Là où Diawara dort, les lumières blafardes n’ont rien à voir avec la chaleur des projecteurs dont les reflets dansent sur le gazon. Les couloirs sinistres qu’il arpente ne mènent nulle part qui ressemble à ces enceintes où il débouchait il y a peu pour se faire happer par la clameur qui sort des poitrines, inonde la pelouse et enveloppe ces stades où les drapeaux et les banderoles flottent au vent. D’un pas altier et dopé par l’énergie du conquérant, on le sentait toujours prêt à se lancer dans la bataille pour la gloire.
Avec son physique de déménageur, son allure de casseur, son regard d’acier et son visage comme taillé à la serpe, Diawara rappelle le gladiateur de la Rome antique prêt à ne laisser que ruine et désolation là où l’adversité l’appelle. On l’a vu foncer sur Ronaldo un soir de Real-Marseille, au Stadio Bernabeu, le contact ressemblait à un accident de train.

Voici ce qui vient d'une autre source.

Column: pnas.2305712120.sd03.xlsx-DEGs-Restsomatic_up
Genes (127): POLB GABARAP PRKAR2A ADAT2 CCDC186 RP9 PDZK1 RIOK3 ATP6V1E2 WASHC3 GINS4 TSSK4 SNRNP27 DCDC2C ITGB3BP AQP7 SAXO1 CRTAM CCDC116 ARMC12 TES INTS12 NEIL3 CFAP91 CCDC183 TFB1M MGAT4C TTC1 PP2D1 FANK1 ATAD1 LYZL4 NOL4 NDUFV2 MRPL24 FAM135B RPL29 SPATA9 MTCH2 PSD3 PEMT CEP57 RAI14 TEN1 LRRC72 PABIR3 RIN2 COL8A1 KIZ CIMAP3 ACOT9 SPATA7 CDKN3 TRIML1 CCT4 PRDX4 LXN NACA APOBEC4 USP50 TOR1AIP1 PDE1A BTF3 CFAP45 NDUFAF2 TSC22D4 SPATA6L SLC35A5 KCNK2 IL3RA NDUFB5 TMOD2 WFDC3 ELOC RTRAF FAM162A FABP12 KPNA1 SLC38A9 HDAC9 CTNNA3 CFAP263 CYYR1 STAT4 IZUMO1 LRRC9 SRP14 OXR1 CSNK2B SQOR CEMIP PRKCQ BTBD16 PHACTR1 CCDC50 ADTRP IZUMO3 ATP1B3 SNX1 PLAC8L1 APBB1IP SUN5 PDCD5 DPY30 SUCLA2 CAST SPTA1 ARMC3 SMAP1 NSMCE1 TTC29 KNSTRN AURKAIP1 ODAD2 LRMDA EYA4 TEKT3 PMPCB TTC23L FRMD4B PDILT ZBBX EML1 DNAJC15 CAGE1 RASSF9 ATP6V1F

Column: pnas.2305712120.sd03.xlsx-DEGs-Restsomatic_down
Genes (37): MEI1 NSUN3 HNRNPUL2 CCDC69 ARHGAP28 NBEAL2 FN1 PYGL PGD NSMF SPTB CASTOR1 STAB2 ANKRD12 KIF5A SLC37A3 PTPRF FNBP1L ELAVL3 MYBPC1 SLC5A6 STAB1 FANCA AIG1 ATIC STAT6 TPRA1 POU2AF3 DOCK9 TP53 PKD1 NPRL3 MYH6 ABCC3 CTPS1 CASKIN2 UBR2

Column: pnas.2305712120.sd03.xlsx-DEGs-Sperm_up
Genes (87): NME5 KIF9 SPATA16 STAMBPL1 KCNU1 CCDC81 NSMCE1 CPXCR1 IFT22 PPP1R42 LRRC1 LRRC46 GTSF1 EFHC2 RWDD2A GLIPR1L1 TRIM69 FAM24A CCDC110 TTLL7 CFAP221 SPATA4 CHCHD3 CFAP126 PDHA2 KATNAL2 SPINK2 PFN4 CCDC50 PPP1R1C SCCPDH TMEM232 PPP3CC AMN1 LRRCC1 NKAPL DDX25 CFAP58 TFB1M DNAAF11 BBOF1 CFAP206 CETN1 LDHC PDZD9 SPAG6 EFCAB10 CFAP57 CCDC150 B3GALT4 BRINP3 LRRC34 DZIP1 WFDC3 UBE2U KPNA6 CCDC146 PHYHIPL FAM24B CCDC83 TMIGD3 ANKRD7 EFHB RNF32 PAPOLB ZSWIM2 LEKR1 PABIR3 KPNA1 MEIG1 SAYSD1 RSPH9 PHOSPHO2 STARD6 ZPBP2 DEUP1 ATP6V1F OSCP1 SCLT1 INSL6 DNAJB13 LRRIQ3 PPP3R2 SPATA17 CLHC1 FBXO36 ENKUR

Column: pnas.2305712120.sd03.xlsx-DEGs-Sperm_down
Genes (6): GCA SOD3 H2BC4 MCFD2 OBSL1 ENPP2
Paper: PMC12810205
Source: Rummagene, which extracts columns of genes from supplementary tables. Genes are given as human symbols even where the study used another organism, and not in the table's order.

Column: msaf329.nxml-Table_1-Gene
Genes (32): ABCB5, ABCC12, ACKR1, ACTRT2, AGMO, ANKRD39, AP3B1, ATP2B4, ATP8B4, CCL2, CCNG1, CLEC4E, CYP7A1, FOXP1, GTF3C3, HBB, HLA-B, HLA-DRB1, HOXD12, IFNG, MBL2, NEO1, NOS2, PCDH10, PTPRA, SLC11A1, SORBS2, TLR2, TLR4, TLR6, TNF, WNT5A

Column: msaf329.nxml-Table_2-Gene
Genes (50): ACE, AGMO, AGT, AGTR1, APOL1, ATP2B1, BACE2, BRCA2, CELSR1, CHEK2, CHIC2, CYP11B2, CYP17A1, FAM227A, FTO, GATA3, H3C1, HFE, HMGA2, IGFBP3, INHBB, JAG1, KLF5, LHX2, LPL, MKI67, MOV10, MSMB, NAA38, NOS3, NPR3, NSMCE2, P2RY1, PAX7, PCDHA1, PLEKHA7, PLXNC1, POU5F1B, RFX6, RREB1, SH2B3, STAT3, STAT5A, STK39, SUN2, TCF7L2, TGFB1, TP53, ZNF652, ZRANB3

Tiens, Diawara sortait déjà d’une garde-à-vue, pour défaut de permis de conduire. C’est depuis un commissariat de Marseille qu’il avait foncé vers Madrid, pour rejoindre ses coéquipiers qui ne l’avaient point attendu. On était la veille du match.
Avec un tel état de service et un délit de “sale gueule” qui colle facilement à son portrait-robot, l’affaire Diawara semble pliée. Une sorte de malheur dont le scénario s’écrit dans la fatalité. Les témoignages à décharge qui tombent de ses coéquipiers pour mettre son cœur pur au dessus de son image de “fer-béton-acier”, le flot de sympathies pour sa cause qui déborde sur les médias sociaux, jusqu’à cette missive de soutien partie de la Fédération sénégalaise de football rappelle la bouteille d’eau à la mer.
Il ne reste que l’espoir de voir ces vagues de solidarité et de compassion échouer sur une plage de réconfort.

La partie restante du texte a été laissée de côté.